↓↓↓

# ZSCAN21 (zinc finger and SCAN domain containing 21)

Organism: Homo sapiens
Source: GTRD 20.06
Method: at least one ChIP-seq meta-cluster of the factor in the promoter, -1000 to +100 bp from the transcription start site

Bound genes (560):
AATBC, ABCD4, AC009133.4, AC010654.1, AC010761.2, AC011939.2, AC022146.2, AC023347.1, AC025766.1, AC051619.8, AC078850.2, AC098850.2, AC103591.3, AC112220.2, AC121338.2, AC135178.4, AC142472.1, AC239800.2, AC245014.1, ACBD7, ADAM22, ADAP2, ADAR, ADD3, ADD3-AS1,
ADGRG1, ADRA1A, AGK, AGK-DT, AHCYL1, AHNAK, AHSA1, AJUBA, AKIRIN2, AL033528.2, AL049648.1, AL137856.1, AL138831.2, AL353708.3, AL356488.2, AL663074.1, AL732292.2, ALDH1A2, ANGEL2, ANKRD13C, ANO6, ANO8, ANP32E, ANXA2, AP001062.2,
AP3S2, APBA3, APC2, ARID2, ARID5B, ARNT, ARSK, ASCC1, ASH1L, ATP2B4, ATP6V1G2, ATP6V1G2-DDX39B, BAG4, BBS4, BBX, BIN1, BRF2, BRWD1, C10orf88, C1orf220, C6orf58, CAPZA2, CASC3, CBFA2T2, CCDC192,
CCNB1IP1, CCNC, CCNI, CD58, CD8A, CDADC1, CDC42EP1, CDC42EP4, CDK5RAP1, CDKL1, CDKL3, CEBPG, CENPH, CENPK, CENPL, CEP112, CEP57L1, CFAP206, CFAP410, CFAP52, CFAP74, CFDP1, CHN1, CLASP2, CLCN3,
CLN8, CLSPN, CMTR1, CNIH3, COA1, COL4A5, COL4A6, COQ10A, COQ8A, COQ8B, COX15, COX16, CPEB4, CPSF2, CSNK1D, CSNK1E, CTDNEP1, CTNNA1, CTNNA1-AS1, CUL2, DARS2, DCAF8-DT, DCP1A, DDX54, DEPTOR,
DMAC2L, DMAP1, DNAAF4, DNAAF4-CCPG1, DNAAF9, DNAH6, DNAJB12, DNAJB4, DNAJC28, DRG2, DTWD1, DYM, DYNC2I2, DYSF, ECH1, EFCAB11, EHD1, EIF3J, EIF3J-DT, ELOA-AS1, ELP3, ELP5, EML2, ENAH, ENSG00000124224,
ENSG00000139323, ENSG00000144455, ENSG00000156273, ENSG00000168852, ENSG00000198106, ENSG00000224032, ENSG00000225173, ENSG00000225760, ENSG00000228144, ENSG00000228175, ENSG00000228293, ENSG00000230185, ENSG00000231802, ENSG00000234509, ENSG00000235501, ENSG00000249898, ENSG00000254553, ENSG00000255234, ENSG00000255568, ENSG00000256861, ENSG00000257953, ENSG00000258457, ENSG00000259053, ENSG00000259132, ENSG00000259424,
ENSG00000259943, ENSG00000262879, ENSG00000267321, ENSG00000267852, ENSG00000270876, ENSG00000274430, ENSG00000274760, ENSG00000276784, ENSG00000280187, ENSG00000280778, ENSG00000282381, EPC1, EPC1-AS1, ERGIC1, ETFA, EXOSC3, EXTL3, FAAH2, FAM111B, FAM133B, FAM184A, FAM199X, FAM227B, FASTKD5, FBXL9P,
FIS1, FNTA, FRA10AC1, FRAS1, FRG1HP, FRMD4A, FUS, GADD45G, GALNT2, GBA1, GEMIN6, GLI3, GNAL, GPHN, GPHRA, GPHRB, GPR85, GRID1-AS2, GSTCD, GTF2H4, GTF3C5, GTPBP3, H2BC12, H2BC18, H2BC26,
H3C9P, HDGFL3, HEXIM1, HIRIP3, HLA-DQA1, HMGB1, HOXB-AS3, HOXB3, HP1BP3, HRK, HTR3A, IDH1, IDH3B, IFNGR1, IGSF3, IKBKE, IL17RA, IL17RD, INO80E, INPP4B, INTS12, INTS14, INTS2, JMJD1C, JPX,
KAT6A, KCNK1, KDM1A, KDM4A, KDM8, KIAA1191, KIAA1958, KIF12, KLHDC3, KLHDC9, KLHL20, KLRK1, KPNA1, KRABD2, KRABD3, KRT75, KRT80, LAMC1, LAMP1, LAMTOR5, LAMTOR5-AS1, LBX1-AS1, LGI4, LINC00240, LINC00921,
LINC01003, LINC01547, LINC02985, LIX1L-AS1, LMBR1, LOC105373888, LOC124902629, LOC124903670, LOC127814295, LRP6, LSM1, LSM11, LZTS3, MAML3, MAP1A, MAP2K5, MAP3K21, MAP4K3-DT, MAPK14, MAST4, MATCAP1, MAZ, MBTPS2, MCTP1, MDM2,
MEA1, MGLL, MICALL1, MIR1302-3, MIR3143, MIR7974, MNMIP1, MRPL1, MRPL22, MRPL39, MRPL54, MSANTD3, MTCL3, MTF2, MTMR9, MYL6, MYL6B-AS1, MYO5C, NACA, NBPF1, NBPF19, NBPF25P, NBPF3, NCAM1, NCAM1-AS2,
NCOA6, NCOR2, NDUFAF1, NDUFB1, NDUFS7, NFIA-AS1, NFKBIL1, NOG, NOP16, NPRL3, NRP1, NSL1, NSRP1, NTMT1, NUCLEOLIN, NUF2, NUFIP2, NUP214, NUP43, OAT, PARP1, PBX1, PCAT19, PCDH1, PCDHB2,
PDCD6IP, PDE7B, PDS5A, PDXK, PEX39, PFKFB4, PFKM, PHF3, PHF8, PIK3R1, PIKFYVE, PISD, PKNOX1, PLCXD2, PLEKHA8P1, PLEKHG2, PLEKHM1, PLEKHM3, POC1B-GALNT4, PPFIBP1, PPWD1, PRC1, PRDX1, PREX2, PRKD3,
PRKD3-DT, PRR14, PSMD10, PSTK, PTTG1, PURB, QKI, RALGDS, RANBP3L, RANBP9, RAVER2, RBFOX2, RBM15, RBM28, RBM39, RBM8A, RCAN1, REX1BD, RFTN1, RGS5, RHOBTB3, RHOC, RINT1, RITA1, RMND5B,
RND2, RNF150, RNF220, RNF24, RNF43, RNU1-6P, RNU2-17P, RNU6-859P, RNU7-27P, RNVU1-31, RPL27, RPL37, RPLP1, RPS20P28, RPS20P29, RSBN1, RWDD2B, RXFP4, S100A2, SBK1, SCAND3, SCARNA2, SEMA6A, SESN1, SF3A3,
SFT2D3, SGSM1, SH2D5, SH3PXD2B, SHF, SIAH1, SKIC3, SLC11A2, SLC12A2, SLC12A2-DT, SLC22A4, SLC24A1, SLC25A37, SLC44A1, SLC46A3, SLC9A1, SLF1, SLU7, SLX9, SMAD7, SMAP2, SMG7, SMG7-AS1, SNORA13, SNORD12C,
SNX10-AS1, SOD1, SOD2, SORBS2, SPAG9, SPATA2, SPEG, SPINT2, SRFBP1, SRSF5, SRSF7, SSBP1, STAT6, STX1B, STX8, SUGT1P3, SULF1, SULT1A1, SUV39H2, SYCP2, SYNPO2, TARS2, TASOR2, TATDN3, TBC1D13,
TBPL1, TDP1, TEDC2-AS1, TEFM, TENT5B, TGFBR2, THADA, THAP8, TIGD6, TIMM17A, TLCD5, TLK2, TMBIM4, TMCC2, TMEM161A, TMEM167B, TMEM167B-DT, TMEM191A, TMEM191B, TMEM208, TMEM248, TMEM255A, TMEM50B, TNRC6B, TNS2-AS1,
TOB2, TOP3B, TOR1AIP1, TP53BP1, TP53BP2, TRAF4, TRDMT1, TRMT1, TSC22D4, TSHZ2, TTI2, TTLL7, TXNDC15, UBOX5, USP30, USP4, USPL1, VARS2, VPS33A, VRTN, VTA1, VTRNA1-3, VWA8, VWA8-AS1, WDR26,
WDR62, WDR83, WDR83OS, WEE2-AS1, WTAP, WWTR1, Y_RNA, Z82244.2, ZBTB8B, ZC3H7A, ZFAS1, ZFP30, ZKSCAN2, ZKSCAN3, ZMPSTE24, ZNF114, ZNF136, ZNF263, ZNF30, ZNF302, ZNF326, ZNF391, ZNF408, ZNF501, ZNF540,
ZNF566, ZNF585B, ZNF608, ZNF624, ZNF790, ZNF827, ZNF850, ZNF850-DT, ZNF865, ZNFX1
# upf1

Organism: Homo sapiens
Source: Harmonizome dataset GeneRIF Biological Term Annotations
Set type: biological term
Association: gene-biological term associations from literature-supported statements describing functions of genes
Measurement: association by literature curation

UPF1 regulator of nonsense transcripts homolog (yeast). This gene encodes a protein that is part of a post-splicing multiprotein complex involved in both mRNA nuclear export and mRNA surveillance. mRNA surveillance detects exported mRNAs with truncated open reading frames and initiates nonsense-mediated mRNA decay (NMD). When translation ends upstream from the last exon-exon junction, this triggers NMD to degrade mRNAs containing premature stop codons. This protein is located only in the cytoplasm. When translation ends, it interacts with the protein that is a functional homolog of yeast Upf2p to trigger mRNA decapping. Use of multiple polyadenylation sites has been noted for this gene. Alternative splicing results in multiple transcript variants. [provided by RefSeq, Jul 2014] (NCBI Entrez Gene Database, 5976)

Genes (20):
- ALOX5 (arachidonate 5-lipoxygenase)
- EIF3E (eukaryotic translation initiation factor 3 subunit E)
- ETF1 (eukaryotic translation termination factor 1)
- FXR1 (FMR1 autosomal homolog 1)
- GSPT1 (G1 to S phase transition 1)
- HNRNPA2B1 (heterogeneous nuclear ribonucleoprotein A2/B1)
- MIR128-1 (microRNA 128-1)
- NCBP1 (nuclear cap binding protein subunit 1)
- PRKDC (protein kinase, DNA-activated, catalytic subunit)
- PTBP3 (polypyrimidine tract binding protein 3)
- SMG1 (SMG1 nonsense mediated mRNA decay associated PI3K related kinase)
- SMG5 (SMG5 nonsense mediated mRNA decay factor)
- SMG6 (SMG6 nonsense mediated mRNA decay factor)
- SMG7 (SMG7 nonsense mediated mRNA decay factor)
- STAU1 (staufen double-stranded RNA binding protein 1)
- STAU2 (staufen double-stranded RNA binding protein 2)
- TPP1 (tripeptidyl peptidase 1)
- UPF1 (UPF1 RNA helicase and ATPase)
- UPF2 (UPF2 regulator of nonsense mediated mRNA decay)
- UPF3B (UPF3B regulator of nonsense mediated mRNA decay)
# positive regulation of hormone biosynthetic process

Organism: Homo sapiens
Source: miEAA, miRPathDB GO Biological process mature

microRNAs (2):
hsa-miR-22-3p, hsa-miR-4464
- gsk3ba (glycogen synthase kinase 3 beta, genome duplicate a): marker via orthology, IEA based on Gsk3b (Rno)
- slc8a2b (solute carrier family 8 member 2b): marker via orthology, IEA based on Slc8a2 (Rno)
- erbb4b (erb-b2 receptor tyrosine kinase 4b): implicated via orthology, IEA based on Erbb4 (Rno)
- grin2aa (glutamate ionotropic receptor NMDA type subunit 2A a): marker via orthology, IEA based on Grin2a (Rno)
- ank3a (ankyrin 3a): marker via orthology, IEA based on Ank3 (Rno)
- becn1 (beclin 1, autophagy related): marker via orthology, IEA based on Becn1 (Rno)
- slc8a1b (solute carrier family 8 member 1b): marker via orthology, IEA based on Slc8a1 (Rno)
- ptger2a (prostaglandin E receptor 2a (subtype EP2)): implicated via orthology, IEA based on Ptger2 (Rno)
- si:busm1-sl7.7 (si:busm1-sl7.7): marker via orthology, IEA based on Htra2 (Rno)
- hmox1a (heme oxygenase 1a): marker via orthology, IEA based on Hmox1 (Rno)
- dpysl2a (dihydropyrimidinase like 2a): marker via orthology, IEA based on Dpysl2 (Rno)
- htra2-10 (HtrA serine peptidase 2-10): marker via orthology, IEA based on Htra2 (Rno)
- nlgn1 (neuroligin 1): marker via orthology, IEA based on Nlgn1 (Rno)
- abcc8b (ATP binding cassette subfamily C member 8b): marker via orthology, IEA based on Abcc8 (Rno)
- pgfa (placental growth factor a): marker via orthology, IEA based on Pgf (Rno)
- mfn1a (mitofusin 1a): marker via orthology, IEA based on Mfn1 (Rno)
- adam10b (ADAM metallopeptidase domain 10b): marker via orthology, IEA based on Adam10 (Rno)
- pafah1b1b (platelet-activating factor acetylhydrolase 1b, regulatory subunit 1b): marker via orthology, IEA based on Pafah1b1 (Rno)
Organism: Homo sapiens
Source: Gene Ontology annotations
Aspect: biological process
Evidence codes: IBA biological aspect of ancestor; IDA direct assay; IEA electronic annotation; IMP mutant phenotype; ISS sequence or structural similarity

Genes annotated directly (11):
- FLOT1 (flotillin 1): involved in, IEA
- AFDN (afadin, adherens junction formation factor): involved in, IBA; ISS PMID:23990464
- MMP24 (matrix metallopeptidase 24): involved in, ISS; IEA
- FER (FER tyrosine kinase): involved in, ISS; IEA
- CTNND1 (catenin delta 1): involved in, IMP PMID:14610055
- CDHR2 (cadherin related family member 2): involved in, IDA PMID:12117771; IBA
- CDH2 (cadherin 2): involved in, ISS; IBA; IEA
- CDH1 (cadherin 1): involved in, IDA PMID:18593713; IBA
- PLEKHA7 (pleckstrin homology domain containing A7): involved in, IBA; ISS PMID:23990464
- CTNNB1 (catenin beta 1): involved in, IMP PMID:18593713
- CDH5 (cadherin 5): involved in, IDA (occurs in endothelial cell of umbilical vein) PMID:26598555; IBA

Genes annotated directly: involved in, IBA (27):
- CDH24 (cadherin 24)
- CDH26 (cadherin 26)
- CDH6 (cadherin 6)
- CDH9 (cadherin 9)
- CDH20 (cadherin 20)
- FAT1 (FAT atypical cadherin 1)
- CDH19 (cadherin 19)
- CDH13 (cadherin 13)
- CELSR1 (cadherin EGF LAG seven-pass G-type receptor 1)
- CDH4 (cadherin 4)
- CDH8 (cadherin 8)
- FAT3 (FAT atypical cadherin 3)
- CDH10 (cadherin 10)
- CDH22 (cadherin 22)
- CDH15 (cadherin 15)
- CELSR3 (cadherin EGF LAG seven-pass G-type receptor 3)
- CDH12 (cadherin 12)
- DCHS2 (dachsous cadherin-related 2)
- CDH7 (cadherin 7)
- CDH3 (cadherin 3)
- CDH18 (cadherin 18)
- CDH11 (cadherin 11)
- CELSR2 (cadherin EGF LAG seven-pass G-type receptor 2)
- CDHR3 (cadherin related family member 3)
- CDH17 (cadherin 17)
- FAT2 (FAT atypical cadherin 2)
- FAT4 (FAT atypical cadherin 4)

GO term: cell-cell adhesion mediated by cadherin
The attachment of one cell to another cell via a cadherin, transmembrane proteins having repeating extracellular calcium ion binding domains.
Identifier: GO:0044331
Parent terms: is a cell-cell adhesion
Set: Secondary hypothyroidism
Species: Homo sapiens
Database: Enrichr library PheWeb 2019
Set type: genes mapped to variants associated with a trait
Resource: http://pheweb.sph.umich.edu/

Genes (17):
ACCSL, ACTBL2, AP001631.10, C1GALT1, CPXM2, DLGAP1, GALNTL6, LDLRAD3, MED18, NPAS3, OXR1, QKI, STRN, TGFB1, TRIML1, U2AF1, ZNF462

↑↑↑

▶ TASK PROMPT
Could you copy each line in the listing above that includes the word "kinase"?

▶ WRITTEN REPLY
- PRKDC (protein kinase, DNA-activated, catalytic subunit)
- SMG1 (SMG1 nonsense mediated mRNA decay associated PI3K related kinase)
- gsk3ba (glycogen synthase kinase 3 beta, genome duplicate a): marker via orthology, IEA based on Gsk3b (Rno)
- erbb4b (erb-b2 receptor tyrosine kinase 4b): implicated via orthology, IEA based on Erbb4 (Rno)
- FER (FER tyrosine kinase): involved in, ISS; IEA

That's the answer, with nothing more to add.